One of the recurring problems I've run into with my work on OFBiz, is
the code redundancy - too many files are copied into components, instead
of components sharing common files. That's why I'm pushing for (and
contributing back to OFBiz) the common template ideas and the
component-specified CSS files idea.
One of the things I've implemented here is user-specified UI themes. I'm
sure that concept seems frivolous to many of the OFBiz developers. But
like the Wiki interface you mentioned, it makes the interface more
interesting and fun to use.
Ean Schuessler wrote:
> I would like changes to be even more direct. I think a common problem that we
> have (and this occurs in many places) is that the admin interfaces are geared
> to people who are basically at the level of knowledge of the programmers. The
> interfaces are easy enough to use but almost uniformly I find that clients
> are very intimidated until they receive some training.
>
> The Wiki interface, on the other hand, usually requires little more than a 2
> minute demonstration before users are eager to give it a try. That is the
> reaction I'm looking for as opposed to the current content management
> interface.
>
> I think we need to look for ways to make things more "peel the onion"

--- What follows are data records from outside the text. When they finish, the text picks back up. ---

Terpenoid backbone biosynthesis - Salmonella enterica subsp. enterica serovar Typhimurium T000240
KEGG pathway sem00900
Organism: Salmonella enterica subsp. enterica serovar Typhimurium T000240 (Prokaryotes > Bacteria > Enterobacteria > Salmonella)
Class: Metabolism > Metabolism of terpenoids and polyketides

Terpenoids, also known as isoprenoids, are a large class of natural products consisting of isoprene (C5) units. There are two biosynthetic pathways, the mevalonate pathway and the non-mevalonate pathway or the MEP/DOXP pathway, for the terpenoid building blocks: isopentenyl diphosphate (IPP) and dimethylallyl diphosphate (DMAPP). The action of prenyltransferases then generates higher-order building blocks: geranyl diphosphate (GPP), farsenyl diphosphate (FPP), and geranylgeranyl diphosphate (GGPP), which are the precursors of monoterpenoids (C10), sesquiterpenoids (C15), and diterpenoids (C20), respectively. Condensation of these building blocks gives rise to the precursors of sterols (C30) and carotenoids (C40). The MEP/DOXP pathway is absent in higher animals and fungi, but in green plants the MEP/DOXP and mevalonate pathways co-exist in separate cellular compartments. The MEP/DOXP pathway, operating in the plastids, is responsible for the formation of essential oil monoterpenes and linalyl acetate, some sesquiterpenes, diterpenes, and carotenoids and phytol. The mevalonate pathway, operating in the cytosol, gives rise to triterpenes, sterols, and most sesquiterpenes.

C5 isoprenoid biosynthesis, non-mevalonate pathway (module M00096, complete in this genome):
1. D-Glyceraldehyde 3-phosphate + Pyruvate <=> 1-Deoxy-D-xylulose 5-phosphate. Pyruvate + D-Glyceraldehyde 3-phosphate <=> 1-Deoxy-D-xylulose 5-phosphate + CO2 (R05636, EC 2.2.1.7). Catalysed by 1-deoxy-D-xylulose-5-phosphate synthase: STMDT12_C04860.
2. 1-Deoxy-D-xylulose 5-phosphate => 2-C-Methyl-D-erythritol 4-phosphate. 2-C-Methyl-D-erythritol 4-phosphate + NADP+ <=> 1-Deoxy-D-xylulose 5-phosphate + NADPH + H+ (R05688, EC 1.1.1.267). Catalysed by 1-deoxy-D-xylulose-5-phosphate reductoisomerase: STMDT12_C02210.
3. 2-C-Methyl-D-erythritol 4-phosphate => 4-(Cytidine 5'-diphospho)-2-C-methyl-D-erythritol. 2-C-Methyl-D-erythritol 4-phosphate + CTP <=> 4-(Cytidine 5'-diphospho)-2-C-methyl-D-erythritol + Diphosphate (R05633, EC 2.7.7.60). Catalysed by 2-C-methyl-D-erythritol 4-phosphate cytidylyltransferase: ispD (STMDT12_C29790).
4. 4-(Cytidine 5'-diphospho)-2-C-methyl-D-erythritol => 2-Phospho-4-(cytidine 5'-diphospho)-2-C-methyl-D-erythritol. 4-(Cytidine 5'-diphospho)-2-C-methyl-D-erythritol + ATP <=> 2-Phospho-4-(cytidine 5'-diphospho)-2-C-methyl-D-erythritol + ADP (R05634, EC 2.7.1.148). Catalysed by 4-diphosphocytidyl-2-C-methyl-D-erythritol kinase: ipk (STMDT12_C18000).
5. 2-Phospho-4-(cytidine 5'-diphospho)-2-C-methyl-D-erythritol => 2-C-Methyl-D-erythritol 2,4-cyclodiphosphate. 2-Phospho-4-(cytidine 5'-diphospho)-2-C-methyl-D-erythritol <=> 2-C-Methyl-D-erythritol 2,4-cyclodiphosphate + CMP (R05637, EC 4.6.1.12). Catalysed by 2-C-methyl-D-erythritol 2,4-cyclodiphosphate synthase: ispF (STMDT12_C29780).
6. 2-C-Methyl-D-erythritol 2,4-cyclodiphosphate => 1-Hydroxy-2-methyl-2-butenyl 4-diphosphate. 2-C-Methyl-D-erythritol 2,4-cyclodiphosphate + 2 Reduced ferredoxin <=> 1-Hydroxy-2-methyl-2-butenyl 4-diphosphate + H2O + 2 Oxidized ferredoxin (R08689, EC 1.17.7.1). Catalysed by (E)-4-hydroxy-3-methylbut-2-enyl-diphosphate synthase: ispG (STMDT12_C25410). Alternatively: 1-Hydroxy-2-methyl-2-butenyl 4-diphosphate + H2O + Oxidized flavodoxin <=> 2-C-Methyl-D-erythritol 2,4-cyclodiphosphate + Reduced flavodoxin (R10859, EC 1.17.7.3). Catalysed by (E)-4-hydroxy-3-methylbut-2-enyl-diphosphate synthase: ispG.
7. 1-Hydroxy-2-methyl-2-butenyl 4-diphosphate => Isopentenyl diphosphate. 1-Hydroxy-2-methyl-2-butenyl 4-diphosphate + 2 Reduced ferredoxin + 2 H+ <=> Isopentenyl diphosphate + 2 Oxidized ferredoxin + H2O (R05884, EC 1.17.7.4). Catalysed by 4-hydroxy-3-methylbut-2-en-1-yl diphosphate reductase: ispH (STMDT12_C00500).
8. Isopentenyl diphosphate <=> Dimethylallyl diphosphate (R01123, EC 5.3.3.2). Catalysed by isopentenyl-diphosphate Delta-isomerase: STMDT12_C30910.

C10-C20 isoprenoid biosynthesis, bacteria (module M00364, complete in this genome):
1. Dimethylallyl diphosphate + Isopentenyl diphosphate => Geranyl diphosphate. Dimethylallyl diphosphate + Isopentenyl diphosphate <=> Diphosphate + Geranyl diphosphate (R01658, EC 2.5.1.1). Catalysed by farnesyl diphosphate synthase: STMDT12_C04870.
2. Geranyl diphosphate + Isopentenyl diphosphate => trans,trans-Farnesyl diphosphate. Geranyl diphosphate + Isopentenyl diphosphate <=> Diphosphate + trans,trans-Farnesyl diphosphate (R02003, EC 2.5.1.10). Catalysed by farnesyl diphosphate synthase: STMDT12_C04870.
3. trans,trans-Farnesyl diphosphate + Isopentenyl diphosphate => Geranylgeranyl diphosphate. Reaction R02061. No gene of this genome is placed on this step.

Further reactions:
- Acetyl-CoA <=> Acetoacetyl-CoA. 2 Acetyl-CoA <=> CoA + Acetoacetyl-CoA (R00238, EC 2.3.1.9). Catalysed by acetyl-CoA C-acetyltransferase: STMDT12_C30690.
- trans-Anhydromevalonate 5-phosphate => Isopentenyl phosphate. trans-Anhydromevalonate 5-phosphate <=> Isopentenyl phosphate + CO2 (R12895, EC 4.1.1.126). Catalysed by flavin prenyltransferase: STMDT12_C23780, STMDT12_C29700.
- 1-Hydroxy-2-methyl-2-butenyl 4-diphosphate => Dimethylallyl diphosphate. Dimethylallyl diphosphate + 2 Oxidized ferredoxin + H2O <=> 1-Hydroxy-2-methyl-2-butenyl 4-diphosphate + 2 Reduced ferredoxin + 2 H+ (R08210, EC 1.17.7.4). Catalysed by 4-hydroxy-3-methylbut-2-en-1-yl diphosphate reductase: ispH.
- trans,trans-Farnesyl diphosphate => di-trans,poly-cis-Undecaprenyl diphosphate. trans,trans-Farnesyl diphosphate + 8 Isopentenyl diphosphate <=> di-trans,poly-cis-Undecaprenyl diphosphate + 8 Diphosphate (R06447, EC 2.5.1.31). Catalysed by undecaprenyl diphosphate synthase: STMDT12_C02220.
- trans,trans-Farnesyl diphosphate => all-trans-Octaprenyl diphosphate. trans,trans-Farnesyl diphosphate + 5 Isopentenyl diphosphate <=> all-trans-Octaprenyl diphosphate + 5 Diphosphate (R09248, EC 2.5.1.90). Catalysed by octaprenyl-diphosphate synthase: STMDT12_C33630.

Modules complete in this genome:
- C10-C20 isoprenoid biosynthesis, bacteria (M00364)
- C5 isoprenoid biosynthesis, non-mevalonate pathway (M00096)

> oriented. Make interfaces high-level and task centric, exposing people only
> to what they need to achieve common tasks. The danger, of course, is the
> Microsoft phenomena where things are easy until they get hard and then they
> are very hard. How exactly to avoid that isn't entirely clear to me.
>
> Am I rambling?
>
> On Thursday 31 March 2005 12:12 pm, Adrian Crum wrote:
>
>>I was picturing developers using whatever tools they're familiar with -
>>using their local FS, then going to an OFBiz webpage to "commit" those
>>changes to OFBiz. The "commit" process would scoop up the changes from
>>the local FS and put them in the DB. What motivated that idea was the
>>"restarting the webserver" problem. But as you point out, it doesn't
>>make it any easier for developers otherwise.